Hugo Schwyzer has been teaching history and gender
studies at Pasadena City College since 1993, where he developed
the college's first courses on Men and Masculinity and Beauty
and Body Image. He also writes an eponymous
blog. This article first appeared in The
Good Men Project.
In
my office, Amber is telling me a familiar story. She’s
come to talk about her autobiography paper for my women’s
studies class, and she reads part of her rough draft aloud.
“I
was 12, and this car pulled up alongside me as I was walking
home from school . . . the driver looked a little older than
my dad, at least 40. He leaned out, and I thought he was going
to ask me for directions, but instead he asked me how old I
was. When I told him, he laughed. ‘Damn, you got some
big titties for such a little girl.’ He made this gross
smacking sound with his lips and sped away. I ran all the way
home.”
Amber
looks up at me. “I want to know,” she asks, “why
do older men hit on younger women?” She’s 20 now,
tall and graceful; she tells me that for the last eight years,
older men have been approaching her. “It’s not just
me,” she adds, “it happens to most of my friends,
almost regardless of what they look like or what they’re
wearing. It makes me feel like I can’t trust anyone, like
all men want just one thing. Why can’t they chase women
their own age?”
I’ve
been writing and researching about relationships between older
men and younger women since 2005. While the media is hyping
the ‘cougar’ phenomenon, they ignore the reality
that in most age-disparate affairs the man is the older (sometimes,
as in the case of Hugh Hefner, astoundingly older) partner.

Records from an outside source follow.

nhr-76 (Nuclear hormone receptor family member nhr-76)
Caenorhabditis elegans, ChIP-Atlas target genes

Method: ChIP-seq peaks within 1 kb of the transcription start site, averaged over public experiments; at most 1,000 genes are listed

Genes ranked by mean peak score (287):
Y57G11C.8, C26H9A.3, Y80D4G.2, clec-9, frm-5.2, F39E9.14, C55C3.8, srz-32, acdh-9, F28A10.13, cdc-48.1, Y62E10A.3, nhr-79, K08D8.6, K08D8.1, clc-23, srv-21, trf-2, Y57G11C.1130, egas-1, C43G2.3, C53C11.4, C03B1.10, srbc-3, srt-28,
C24B9.3, mog-4, Y71A12B.12, fbxa-75, Y71F9AR.2, ZK1053.2, rpl-35, sre-47, rpl-3, srw-82, R09E12.9, bris-1, srh-246, cutl-2, C04F12.7, iff-2, F54C9.14, pck-2, disl-2, T24G10.2, Y47H10A.4, afmd-1, rpl-15, K11H12.8, K11H12.1,
T27A8.7, ugt-24, C49A9.6, snt-5, rpl-18A, Y17G9B.5, F21C10.10, panl-2, R155.3, acs-7, din-1, cyc-2.1, rgs-8.2, ZK1320.9, fbxb-58, M7.12, ska-3, rps-12, arp-1, T01G1.4, tasp-1, rnf-113, K01G5.10, ins-39, ZK1248.17,
H41C03.3, puf-9, atat-2, nhr-205, pkg-2, slrp-1, act-4, set-21, rpl-7A, pgm-3, srsx-38, lgc-42, dkf-2, rgs-8.1, rps-15, egg-5, F36A2.9, C04C11.25, epg-9, atg-2, F55H12.2, Y57A10A.14, tric-1B.1, rpl-11.2, acr-12,
T10B5.7, fbxa-32, plpp-1.3, ZK550.6, eelo-2, F26D10.13, sec-61.G, rpl-12, lin-54, F32D8.7, F32D8.13, tag-340, nhl-2, snf-7, cka-2, Y50D4B.4, C41G7.15, rps-23, dpm-3, spcs-3, K12H4.5, K12H4.3, efa-6, set-16, drr-2,
cox-5A, ulp-2, tyr-5, usp-14, mig-5, cct-1, vha-1, sqv-3, Y50D4B.2, clec-47, F47G4.4, eef-1G, ctf-4, F48G7.4, cest-2.2, vig-1, lgc-43, cdk-7, sto-5, dyla-1, F31A3.3, nlp-4, cmtr-1, K09C4.1, F59C6.18,
his-37, C50F4.6, ntl-11, cox-6B, nduc-2, Y71H2AM.20, ttc-39B, C32D5.14, ntl-2.1, pmp-2, pmk-2, Y51B9A.5, F44E7.4, ppm-2, pac-1, abf-6, abf-5, rps-20, ekl-4, Y39B6A.43, nhr-14, col-144, tba-2, kel-3, clec-189,
cdk-5, C47B2.2, vha-8, C17H12.2, cyp-14A5, seip-1, pcyt-2.1, R04B5.5, F36A2.7, prp-19, emb-1, K10D2.5, nhx-5, egl-4, fat-3, serp-1.1, pgph-3, pgph-2, wip-1, larp-1, ftt-2, T26A8.4, pdtf-1, str-52, srbc-20,
T13G4.4, wee-1.3, Y53C12A.6, Y53C12A.11, VF13D12L.3, F55A11.6, F17E5.2, icd-2, rpl-22, ify-1, nhr-58, his-42, F08G2.4, C01A2.6, nhr-68, H12C20.7, nhr-42, sec-15, gcy-33, cpr-9, C28G1.2, swsn-3, cdk-14, Y38E10A.24, Y38E10A.22,
arrd-19, T24D3.2, F35F10.1, sma-9, cash-1, Y56A3A.33, rps-28, Y41D4B.4, F21F3.7, F44E5.4, ZC506.1, rpn-3, hsp-110, F55H12.7, C33A12.19, tba-1, cyp-33C4, cox-5B, K08E7.8, unc-85, Y105C5A.1272, Y105C5A.1268, vha-15, elk-2, fmo-5,
epg-7, cbp-1, F46H5.2, tim-1, let-70, klc-1, fbxa-90, efl-1, cnk-1, atg-7, Y75B8A.23, F28C10.3, mgrn-1, pud-2.2, pud-1.2, pud-1.1, Y1A5A.1, C36E8.6, zip-9, pud-2.1, F17C11.26, vha-12, C34C12.8, sto-4, spc-1,
B0284.3, pqn-51, acox-1.3, K11D12.14, unc-112, F16B4.4, trap-3, sec-61.B, kin-14, fbxa-221, unc-82, cpz-1
Set: PLCPRF5
Species: Homo sapiens
Database: Harmonizome dataset CCLE Cell Line Gene CNV Profiles
Description: Human malignant liver hepatoma cell line; established from a 24-years-old human male. The line was originally contaminated with mycoplasma, and was cured by treatment with BM-cycline. The cells secrete HBsAg. (BRENDA Tissue and Enzyme Source Ontology, BTO_0003492)
Set type: cell line
Association: gene-cell line associations by copy number variation of gene across cell lines
Measurement: copy number variation by microarray

High copy number (201):
SLC25A42, TMEM161A, MEF2B, BORCS8, NR2C2AP, RFXANK, ARMC6, BORCS8-MEF2B, MAU2, TM6SF2, HAPLN4, NCAN, SUGP1, ZNF429, LINC00664, LOC641367, ZNF100, GATAD2A, HSPB3, MRGPRX1, ZNF676, ZNF729, ZNF98, ZNF43, MIR581,
ZNF208, GOLGA2P9, ZNF492, SNX18, ZNF681, RPSA2, ZNF675, ZNF257, ZNF99, ZNF738, ZNF708, ZNF493, LRRC4C, LOC653513, PFN1P2, ARL15, OR2T3, GOLGA8DP, DEFB131A, HLA-H, ACOT2, C2CD4B, MGC15885, MIR190A, LACTB,
RPS27L, TLN2, OR2T2, APH1B, CA12, TPM1, RAB8B, CFHR4, USP3, SERPINA11, OR4F13P, KRTAP19-4, KRTAP19-5, KRTAP19-1, KRTAP19-3, KRTAP19-2, KRTAP13-4, KRTAP15-1, KRTAP13-3, MIR155, LINC00515, MIR155HG, JAM2, ATP5PF, GABPA,
PAXBP1-AS1, SERPINA12, LINC01548, EPCIP, CFAP298, EPCIP-AS1, GRIK1-AS1, TCP10L, KRTAP13-1, KRTAP13-2, KRTAP23-1, KRTAP27-1, MIR4327, KRTAP26-1, KRTAP25-1, CLDN8, LINC00307, KRTAP24-1, KRTAP20-1, KRTAP6-3, KRTAP22-2, KRTAP20-4, KRTAP6-1, KRTAP22-1, KRTAP6-2,
KRTAP21-3, KRTAP20-3, KRTAP20-2, KRTAP19-7, KRTAP19-6, LINC00158, KRTAP21-2, KRTAP21-1, KRTAP11-1, KRTAP8-1, KRTAP7-1, APP, OLIG2, DONSON, SERPINA9, OLIG1, SYNJ1, PAXBP1, LOC339622, KRTAP19-8, COMP, CRTC1, FAM86B3P, MRAP, CLDN17,
IL10RB-DT, IFNAR2, LINC00159, MIS18A, GRIK1-AS2, SOD1, CRYZL1, LINC00161, IFNGR2, EVA1C, NBPF9, GART, URB1, SNORA80A, URB1-DT, SON, ALDH1B1, IGFBPL1, ANKRD18A, FAM201A, SCAF4, LINC00113, LSMEM1, IFRD1, ADAMTS1,
LINC00189, BACH1, TOMM5, MIR3183, ADAMTS5, MIR4759, LINC00310, MRPL39, TIMM22, IFNAR1, GRIK1, HEMK2, DNAJC28, TMEM50B, CYYR1, CLIC6, LINC00160, FAM95C, USP16, MAP3K7CL, CCT8, LTN1, RWDD2B, LINC01426, LINC00314,
EXOSC3, SLC5A3, LINC00649, FRMPD1, MRPS6, LMCD1, ITSN1, RUNX1-IT1, SMIM11, KCNE2, DSCAM-IT1, DCAF10, LINC00323, GDF1, CERS1, SHB, RCAN1, DSCAM-AS1, UPF1, ATP5PO, MIR4760, TRMT10B, SLC25A51, KCNE1, TMPRSS15,
ZBTB5

Low copy number (199):
EFCAB9 LINC00992 LINC00693 CHD8 MIPOL1 CASC2 LINC00273 TAOK2 LOC613038 SLX1B BOLA2B LOC388242 SLX1A SLX1B-SULT1A4 BOLA2 LOC606724 SLX1A-SULT1A3 SULT1A3 SULT1A4 SMG1P2 FAM27B AQP7P1 ROR1 CLCC1 AXIN1
SLC25A26 MECOM F5 ECE2 TTC14 DNAJC19 FAM43A ATP13A3-DT GP5 ATP13A3 LSG1 MRPL47 NDUFB5 RAB3C USP13 KCNMB3 ZNF639 MFN1 GNB4 RTN1 PKD1P1 MIR551B GOLIM4 SYNPR-AS1 SYNPR
ATP13A4 DPPA2P3 LOC647323 LINC00887 HES1 TBC1D5 DECR2 AK8 CCDC39 FXR1 ACTL6A PEX5L LRRC77P ZBBX PDCD10 SERPINI2 MTUS1 PRR35 NHLRC4 PIGQ CPN2 MIR5587 LINC00235 MIR3176 CAPN15
NME4 LOC100134368 OR2T34 WDR49 BCHE LOC100507391 ZNF577 ANKRD20A1 LRRC15 SERPINI1 PIK3CA PGAP6 SMIM31 RAB11FIP3 FAM124A SERPINE3 MIR5693 TMEM44-AS1 GSTO2 ANKRD30A CST5 MRPL28 INTS6 TMEM44 BCAS3
NOMO3 ACAP2 DEFB125 DEFB126 NRSN2 GABRA3 TRIB3 RBCK1 DEFB129 DEFB128 DEFB132 ZCCHC3 C20orf96 EFR3A TBC1D20 EGFEM1P SOX12 PATJ NCKAP5 GUCY2GP ANKRD11 GALNT18 TMEM163 RAP1A INKA2-AS1
BCKDHB WDR77 OVGP1 C1orf162 ATP5PB LINC01160 DDX20 OR51B5 NCALD SH3GL2 SLFN5 LINC00457 SCD5 RORA INKA2 FGGY DEFB127 PRKN KCND3 ADORA3 CAD RBMS3 FRG1 LRBA NBEA
KANK1 CCDC83 MED26 MIR548I3 OR2T10 OR2T11 LINC00869 GRIA3 FGF13 ABCA13 CFAP97 CIBAR1P2 WWC2-AS2 ING2 LOC389247 TEX9 LRP2BP ANKRD37 SLC25A4 CLDN24 CLDN22 WWC2 TRAPPC11 RWDD4 CDKN2AIP
HSP90AA4P CTIF SMYD3 CFAP96 CCDC110 UFSP2 PARD3 KCNG2 ATP8A2 NKAIN2 CASP3 PDLIM3 SNX25 LINC01093 SLED1 LOC728175 OR6Y1 LOC731424 MIR3945 HELT CENPU STOX2 PRIMPOL KLKB1
SNU878 LIVER
Homo sapiens, Enrichr library Cancer Cell Line Encyclopedia

Set type: genes highly expressed in a cancer cell line relative to other lines
Resource: https://portals.broadinstitute.org/ccle/home

Genes (256):
A1CF, AADAC, ABCB11, ABCC2, ACP4, ADGRL4, ADH1A, ADH1C, ADH4, ADH6, AGT, AGTR1, AKR1C4, ALB, ALDH1L1, AMBP, ANKUB1, APCS, APOE, APOH, APRG1, ART1, ATP9B, BAAT, BANF2,
BHMT2, BIRC7, BRINP3, C1S, C2, C2CD4A, C2orf72, C4BPA, C6, C7, CA7, CACNA1I, CACNB1, CADM3, CALCR, CBLN2, CCL21, CCL8, CCR1, CDC42BPG, CEACAM3, CFAP100, CFAP73, CHST9, CLDN2,
CLEC1A, CLIC2, CNTFR, COL11A1, COLCA1, CPB2, CSHL1, CTRB2, CYP2C18, DEFB118, DIO1, DIRAS2, DMGDH, DNAI2, DSPP, ETNPPL, F2, FATE1, FGA, FGB, FGF19, FGG, FLJ30679, FMO3, FNDC4,
FNDC7, FREY1, FSHR, GATM, GC, GCKR, GCLM, GHRL, GPD1, GRM1, GSTA1, HABP2, HAO1, HCN4, HPD, HPN, HYAL1, HYAL4, IGFBP1, IGLON5, IL25, IL3, INSRR, IRS4, ITIH2,
KCNC3, KCND1, KCNQ1DN, KIAA0319, KLB, KLF15, KLF17, KLHL4, KRT20, KRT222, KRT82, KRTAP1-1, LGALS4, LGALS9, LILRB3, LILRB5, LINC00482, LIPC, LOC100129935, LOC100505659, LOC100505964, LOC100506414, LOC100506418, LOC100506553, LOC100506679,
LOC100506684, LOC100507058, LOC100507206, LOC100507403, LOC100652965, LOC221122, LOC401324, LOC647589, LOC730184, LRRN2, LRTM2, LTO1, MAB21L2, MAGI1-IT1, MALRD1, MAOB, MASP1, MAT1A, MGAM, MMP7, MOGAT1, MRO, MSANTD1, MTTP, MYADML2,
MYO7A, NAA11, NDST4, NLRP13, NMUR1, NOVA2, NR0B2, NR1H4, NXF5, OLFML1, OR10H1, OR1C1, OR1F1, OR2F1, OSGIN1, PAH, PART1, PCDH10, PCDHB12, PDE1A, PF4V1, PGLYRP1, PHEX, PLA1A, PLA2G4C,
PLCD4, PLCXD3, PLIN4, PLIN5, POM121L2, PRB1, PRM1, PROC, PRODH2, PRR32, PRRG3, PSPN, QRICH2, RAP1GAP, RARB, RARRES2, RAX2, RBP5, RFPL1S, RNF103, RNF213, S100A3, SCTR, SDS, SERPINA1,
SERPINA3, SERPINA6, SFXN5, SHBG, SHISA7, SHPK, SLC16A8, SLC19A3, SLC22A3, SLC22A7, SLC25A18, SLC25A47, SLC51B, SLC5A11, SLC66A1LP, SLCO1B1, SLFNL1, SOST, SPARCL1, SPATA8, SPEG, SPINK1, SPOCK3, SULT1A2, SULT1C2,
SYCN, TAAR5, TAS1R1, TCN2, TF, TGM3, TINAG, TLK1, TM4SF20, TM4SF4, TMC1, TMEM105, TMEM239, TMEM37, TRHR, TSPAN7, TXNDC2, UBD, UGT1A6, UGT2A3, UGT2B15, UGT2B4, VNN1, VSIG10L, WDR38,
WWC2-AS2, WWTR1-AS1, XAGE3, ZACN, ZNF683, ZNRF4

We take it for granted that many men in their 30s, 40s and 50s
will be more sexually attracted to younger women than to their
peers. While most men and women alike are appalled by stories
of adult men hitting on 12-year-olds, we still assume that men
will naturally lust after young women just a few years older.
In
2005, John Derbyshire, a much-admired right-wing pundit at the
National Review, opined:
Remarkably,
the family values editors at America’s flagship conservative
journal let this nonsense run, perhaps because they accepted
what he was saying as gospel truth: 15 and 16-year-old girls
are more sexually alluring to normal adult men than are women
in their late 20s. But Derbyshire wasn’t telling us a
truth about women’s beauty -- he was telling us a truth
about the way we’ve socialized male desire.
Ask
any porn site operator: the ‘barely legal’ or ‘teens’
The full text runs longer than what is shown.